El clima del país en junio de 1987 estaba bastante alterado, sobre todo después de la rebelión militar carapintada. En ese mes estallarían treinta y tres bombas, a un promedio de más de una por día, en locales de la UCR, y en casas de jueces, políticos, sindicalistas, en colegios y en cines, mientras el poder militar enarbolaba su descontento por los juicios por violaciones a los derechos humanos durante la dictadura que, en ese año movido, se extendía por debajo de la jerarquía de los comandantes enjuiciados en 1985.
Lo que sabemos que pasó
En una fecha no precisada entre el 10 y el 23 de junio de 1987, profanaron en el cementerio de Chacarita la tumba de Perón. Los autores, aún desconocidos, violentaron la bóveda familiar, abrieron el ataúd, serrucharon las manos embalsamadas del general, robaron su sable y un poema que su tercera esposa, María Estela Martínez de Perón, había dejado enmarcado en el ataúd a modo de ofrenda última.
No se pudo explicar en la causa cómo fue que los profanadores lo hicieron sin ser vistos, ni escuchados, ni siquiera intuídos. Tampoco se supo cómo fue que lo hicieron en un espacio tan estrecho, una bóveda familiar a pocos metros de la gigantesca entrada del cementerio, necesitando manipular el pesado ataúd ubicado en el subsuelo al que se accedía por mezquinos escalones de mármol; cuáles herramientas usaron, por qué lo hicieron, para qué, y adónde es que están los restos del cadáver de Perón. Los investigadores consideraron que no se trató de un robo común, ya que requería conocimiento del lugar y una planificación previa.
La Carta de Rescate
Después del robo aparecieron comunicaciones atribuidas a un grupo que se identificó como “Hermes IAI y los 13”. En esos mensajes se exigía ocho millones de dólares a cambio de devolver las manos y los objetos robados. Las autoridades del PJ, destinatarias de las cartas y de los posteriores llamados de los autores dijeron que no tenían lo solicitado y que, de tenernos, no lo pagarían. Luego de un tiempo, las llamadas terminaron.

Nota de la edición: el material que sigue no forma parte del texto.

One subsystem of P1_F7 (Mvgnu/glyclact), a genome-scale metabolic model of an organism or community that the file does not name: 13 reactions and 1 gene.
The model file names no subsystems; reactions are grouped by the subsystem or pathway that their identifiers have in BiGG, VMH, KEGG or MetaCyc.

reaction | equation | compartment | EC | gene rule | PMID
Aminopeptidase  Ala His | L alaninylhistidine + H2O => L-Alanine + L-Histidine | cytosol | - | GPOEDKCD_03124 | -
Aminopeptidase  Ala Leu | L alaninylleucine + H2O => L-Alanine + L-Leucine | cytosol | - | GPOEDKCD_03124 | -
Hydrolysis of Leucylleucine in the small intestine for cellular uptake | H2O + Leucylleucine <=> 2 L-Leucine | cytosol | 3.4.13 | GPOEDKCD_03124 | -
Aminopeptidase  Ala Thr | L alaninylthreonine + H2O => L-Alanine + L-Threonine | cytosol | - | GPOEDKCD_03124 | -
Aminopeptidase  Ala Trp | L alaninyltryptophan + H2O => L-Alanine + L-Tryptophan | cytosol | - | GPOEDKCD_03124 | -
Aminopeptidase  Gly Gln | L glycinylglutamine + H2O => L-Glutamine + Glycine | cytosol | - | GPOEDKCD_03124 | -
Aminopeptidase  Gly Glu | L glycinylglutamate + H2O => L-Glutamate + Glycine | cytosol | - | GPOEDKCD_03124 | -
Aminopeptidase  Gly Met | L Glycinylmethionine + H2O => Glycine + L-Methionine | cytosol | - | GPOEDKCD_03124 | -
Aminopeptidase  Gly Ser | L glycinylserine + H2O => Glycine + L-Serine | cytosol | - | GPOEDKCD_03124 | -
Aminopeptidase  His Gly | H2O + L histidinylglycine => Glycine + L-Histidine | cytosol | - | GPOEDKCD_03124 | -
Aminopeptidase  His His | H2O + L histidinylhistidine => 2 L-Histidine | cytosol | - | GPOEDKCD_03124 | -
Hydrolysis of glycylycine for uptake | Glycylglycine + H2O => 2 Glycine | cytosol | - | GPOEDKCD_03124 | -
Hydrolysis of glycylphenylalanine | Glycylphenylalanine + H2O => Glycine + L-Phenylalanine | cytosol | 3.4.11.2 | GPOEDKCD_03124 | -

Subsystem: Alternate Carbon and Nitrogen source, Dipeptide Metabolism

La Investigación y sus Sospechas
La investigación judicial intentó determinar quiénes fueron los responsables y cuál fue el objetivo del robo. El 1 de Julio el juez Jaime Far Suau inspeccionó la bóveda junto a uno de los investigadores del caso, el jefe de la comisaría 29ª Carlos Zunino. También participó del procedimiento el jefe de la Policía Federal, Juan Angel Pirker. El juez Jaime Far Suau, inspeccionó la tumba de Perón acompañado por médicos forenses y peritos. Se determinó que habían partido el cristal de vidrio blindado -de 9 centímetros de espesor y 170 kilos de peso para cuya apertura eran necesarias 12 llaves- El Vidrio estaba engarzado en un marco de acero que protegía el cadáver embalsamado que también había sido agujereado, dejando ver ahora los brazos del general con las manos seccionadas, probablemente con un tipo de sierra con que los cirujanos usan para cortar huesos.
Los peritos calcularon que, por el “serrín cadavérico” acumulado, los cortes eran recientes. La gorra militar de Perón no había sido robada, estaba caída a un costado del ataúd. El sable sí, faltaba. Los técnicos también determinaron que los profanadores habían trabajado al menos por dos horas y extrañamente nadie los había molestado ni escuchado. Hallaron también restos de velas cerca del ataúd, un protector de goma con forma de dedo usado, tal vez, para evitar cortes con la sierra. Era un trabajo de profesionales.
Las teorías conspirativas
Varios son los hechos que alimentan las teorías conspirativas sobre el tema pero lo más inquietante son las muertes y los atentados ocurridos con protagonistas cercanos a la causa.
La primera muerte violenta del caso fue la del sereno Luis Paulino Lavagno, que trabajaba en el cementerio de Chacarita cuando profanaron la bóveda de Perón, que había denunciado que lo querían matar y que apareció muerto en lugar y horario de trabajo. El certificado de defunción decretó “paro cardiorrespiratorio no traumático”. Pero el Juez Far Suau ordenó una autopsia que reveló que Lavagna había sido asesinado a golpes.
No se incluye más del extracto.